In fact really all he did was copy the audio example from Simple audio recognition: Recognizing keywords  |  TensorFlow Core then jump to the ML tutorial for XXD.

There are far better published models and methods available.

The Google command set is the biggest curve ball as its a benchmark dataset not a working dataset and conatins up tp 10% bad samples deliberately as otherwise all sate-of-art KWS would be producing 100% validation results when presented with clean datasets.
The google-kws-streaming framework does a pretty goog job of creating and mixing in background_noise & as silence but the arbitary range doesn’t take into account its volume in the mix of KW & !KW and each mix where background_noise is the louder adds a bad data item to the dataset.
So in the basic framework the volume of bkackground_noise that can be added is limited as increasing just increases the chance of bad data (volume is higher than foreground).

The great thing about the Google_streaming_kws framework is that you can use the automatic dataset creation paramyers or supply a folder structure and do your own.
You will still get great results with the automatic dataset because of its structure where ‘silence’ ‘kw’ & ‘nottkw’ are badly labelled as really its !kw-nonvoice, kw-voice, !kw-voice and not !kw has be partitioned into 2 classifications which lowers the cross entropy with kw-voice.

Also the streaming interface returns a inference envelope that is far more accurate and tolerant to false activations than single threshold inference.

The Google KWS-streaming repo is Google-research doing a research repo to help with direction of TFlite and flex delegates and TF-M as the push for mobile and edge KWS with tensorflow.
It is opensource and state of art and after use the only downside side is the limits on background noise level but a dataset builder is easy to accomplish but the ‘auto’ dataset is already good.

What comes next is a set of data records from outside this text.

279. isopentadecanoyl-Phosphatidylglycerophosphate phosphohydrolase, EC 3.1.3.27
   H2O + Diisopentadecanoylphosphatidylglycerophosphate → Phosphate + H+ + Diisopentadecanoylphosphatidylglycerol  (cytosol)

280. anteisopentadecanoyl-Phosphatidylglycerophosphate phosphohydrolase, EC 3.1.3.27
   H2O + Dianteisopentadecanoylphosphatidylglycerophosphate → Phosphate + H+ + Dianteisopentadecanoylphosphatidylglycerol  (cytosol)

281. isohexadecanoyl-Phosphatidylglycerophosphate phosphohydrolase, EC 3.1.3.27
   H2O + Diisohexadecanoylphosphatidylglycerophosphate → Phosphate + H+ + Diisohexadecanoylphosphatidylglycerol  (cytosol)

282. palmitoyl-lipoteichoic acid synthesis (n=24), linked, unsubstituted, EC 2.7.8.12
   24 CDPglycerol + Diglucosyl-1,2 dipalmitoylglycerol → 24 CMP + Palmitoyllipoteichoic acid (n=24), linked, unsubstituted  (cytosol)

283. myristoyl-lipoteichoic acid synthesis (n=24), linked, unsubstituted, EC 2.7.8.12
   24 CDPglycerol + Diglucosyl-1,2 dimyristoylglycerol → 24 CMP + Myristoyllipoteichoic acid (n=24), linked, unsubstituted  (cytosol)

284. stearoyl-lipoteichoic acid synthesis (n=24), linked, unsubstituted, EC 2.7.8.12
   24 CDPglycerol + Diglucosyl-1,2 distearoylglycerol → 24 CMP + Stearoyllipoteichoic acid (n=24), linked, unsubstituted  (cytosol)

285. isoheptadecanoyl-lipoteichoic acid synthesis (n=24), linked, unsubstituted, EC 2.7.8.12
   24 CDPglycerol + Diglucosyl-1,2 diisoheptadecanoylglycerol → 24 CMP + Isoheptadecanoyllipoteichoic acid (n=24), linked, unsubstituted  (cytosol)

286. anteisoheptadecanoyl-lipoteichoic acid synthesis (n=24), linked, unsubstituted, EC 2.7.8.12
   24 CDPglycerol + Diglucosyl-1,2 dianteisoheptadecanoylglycerol → 24 CMP + Anteisoheptadecanoyllipoteichoic acid (n=24), linked, unsubstituted  (cytosol)

287. isotetradecanoyl-lipoteichoic acid synthesis (n=24), linked, unsubstituted, EC 2.7.8.12
   24 CDPglycerol + Diglucosyl-1,2 diisotetradecanoylglycerol → 24 CMP + Isotetradecanoyllipoteichoic acid (n=24), linked, unsubstituted  (cytosol)

288. isopentadecanoyl-lipoteichoic acid synthesis (n=24), linked, unsubstituted, EC 2.7.8.12
   24 CDPglycerol + Diglucosyl-1,2 diisopentadecanoylglycerol → 24 CMP + Isopentadecanoyllipoteichoic acid (n=24), linked, unsubstituted  (cytosol)

289. anteisopentadecanoyl-lipoteichoic acid synthesis (n=24), linked, unsubstituted, EC 2.7.8.12
   24 CDPglycerol + Diglucosyl-1,2 dianteisopentadecanoylglycerol → 24 CMP + Anteisopentadecanoyllipoteichoic acid (n=24), linked, unsubstituted  (cytosol)

290. isohexadecanoyl-lipoteichoic acid synthesis (n=24), linked, unsubstituted, EC 2.7.8.12
   24 CDPglycerol + Diglucosyl-1,2 diisohexadecanoylglycerol → 24 CMP + Isohexadecanoyllipoteichoic acid (n=24), linked, unsubstituted  (cytosol)

291. fatty-acid--CoA ligase (Iso-C14:0), EC 6.2.1.3
   ATP + CoA + H+ + fa1 → PPi + AMP + Iso-C14:0 CoA  (cytosol)

292. fatty-acid--CoA ligase (anteiso-C15:0), EC 6.2.1.3
   ATP + CoA + H+ + fa4 → PPi + AMP + Anteiso-C15:0 CoA  (cytosol)

293. fatty-acid--CoA ligase (Iso-C15:0), EC 6.2.1.3
   ATP + CoA + H+ + fa3 → PPi + AMP + Iso-C15:0 CoA  (cytosol)

294. fatty-acid--CoA ligase (Iso-C16:0), EC 6.2.1.3
   ATP + CoA + H+ + fa6 → PPi + AMP + Iso-C16:0 CoA  (cytosol)

295. fatty-acid--CoA ligase (anteiso-C17:0), EC 6.2.1.3
   ATP + CoA + H+ + fa12 → PPi + AMP + Anteiso-C17:0 CoA  (cytosol)

296. fatty-acid--CoA ligase (Iso-C17:0), EC 6.2.1.3
   ATP + CoA + H+ + fa11 → PPi + AMP + Iso-C17:0 CoA  (cytosol)

297. S-Adenosyl-L-methionine:tRNA (guanine-N7-)-methyltransferase, EC 2.1.1.33
   S-Adenosyl-L-methionine + tRNA guanine → S-Adenosyl-homocysteine + tRNA containing N7-methylguanine  (cytosol)

298. rxn11599, EC 3.5.2.6
   H2O + Penicillin G → H+ + Benzylpenicilloic acid  (cytosol)

299. ferrochelatase
   Fe2+ + Protoporphyrin ⇌ Heme + 2 H+  (cytosol)

300. adenine phosphoribosyltransferase, EC 2.4.2.7
   PPi + AICAR ⇌ PRPP + C04051  (cytosol)

301. 3-Hydroxybutyryl-CoA-hydratase
   H2O + Crotonyl-CoA ⇌ 3-Hydroxybutyryl-CoA  (cytosol)

302. 3-Hydroxybutyryl-CoA-reductase
   NAD + 3-Hydroxybutyryl-CoA ⇌ NADH + H+ + Acetoacetyl-CoA  (cytosol)

303. ferredoxin-NADP reductase, EC 1.18.1.2
   NADP + H+ + ferrodoxin (reduced form 4:2) ⇌ NADPH + ferrodoxin (oxidized form 4:2)  (cytosol)

304. proline oxidase, EC 1.5.1.2
   L-Proline + Ubiquinone-8 → H+ + 1-Pyrroline-5-carboxylate + Ubiquinol-8  (cytosol)

305. Peptidoglycan subunit synthesis
   2 Undecaprenyl-diphospho-N-acetylmuramoyl--N-acetylglucosamine-L-ala-D-glu-meso-2-6-diaminopimeloyl-D-ala-D-ala → 2 H+ + 2 Bactoprenyl diphosphate + two linked disacharide pentapeptide murein units (uncrosslinked, middle of chain)  (cytosol)

306. rxn90002, EC 2.7.2.3
   H+ + 3-Phosphoglycerate + dGTP ⇌ 1,3-Bisphospho-D-glycerate + dGDP  (cytosol)

307. AMP,sulfite:(acceptor) oxidoreductase, EC 1.8.99.2
   AMP + Cytochrome c3+ + Selenite → 2 H+ + Cytochrome c2+ + Adenylylselenate  (cytosol)

308. AMP,sulfite:(acceptor) oxidoreductase, EC 1.8.99.2
   2 Cytochrome c2+ + Adenylylselenate → AMP + 2 Cytochrome c3+ + Selenite  (cytosol)

309. ATP:adenylylsulfate 3'-phosphotransferase, EC 2.7.1.25
   ATP + Adenylylselenate ⇌ ADP + H+ + 3'-Phosphoadenylylselenate  (cytosol)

A model is purely a set of classification filters and if you pour in too much variation it just garners cross entropy and partitioning noise into types increases accuracy as it lowers cross entropy and maybe even needs some further partitioning but this also adds the need for data and model increase and google-research being google-research its likely its already optimum.
Keep voice out of !kw-nonvoice as much as you can and only supply clear voice sample to !kw-voice as it will be mixed with back_groundnoise

If you want the most accurate KWS then only add to KW & !KW_Voice the voices of use and do not add universal datasets such as the google coomand set full of varied voice types the unit will never hear and just increasing cross entropy pointlessly.

Microfrontend

The noise reduction and agc modules are interesting also.

1 Like

I do not think this topic should be hijacked by that discussion, so I will not reply on your post.
Sorry about that.

I have made a fix but it is not ready yet.

The problem is that there is 1 wakeword engine running. But the audiobuffers are coming in from multiple streams and are therefore mixed.
Wakeword detection fails on that.

I have changed this to have a wakeword engine and audiobuffer per site_id.
This works, but I have some cleanup to do :slight_smile:

3 Likes

Good evening,

I can confirm that with the preview Rhasspy version 2.5.11 and the ESP32-Rhasspy-Satellite v7.6.1 I can run multiple Matrix Voice satellites at the same time and they respond. Great, after the final version my project can then go into the next phase. :partying_face: Thanks a lot to all of you.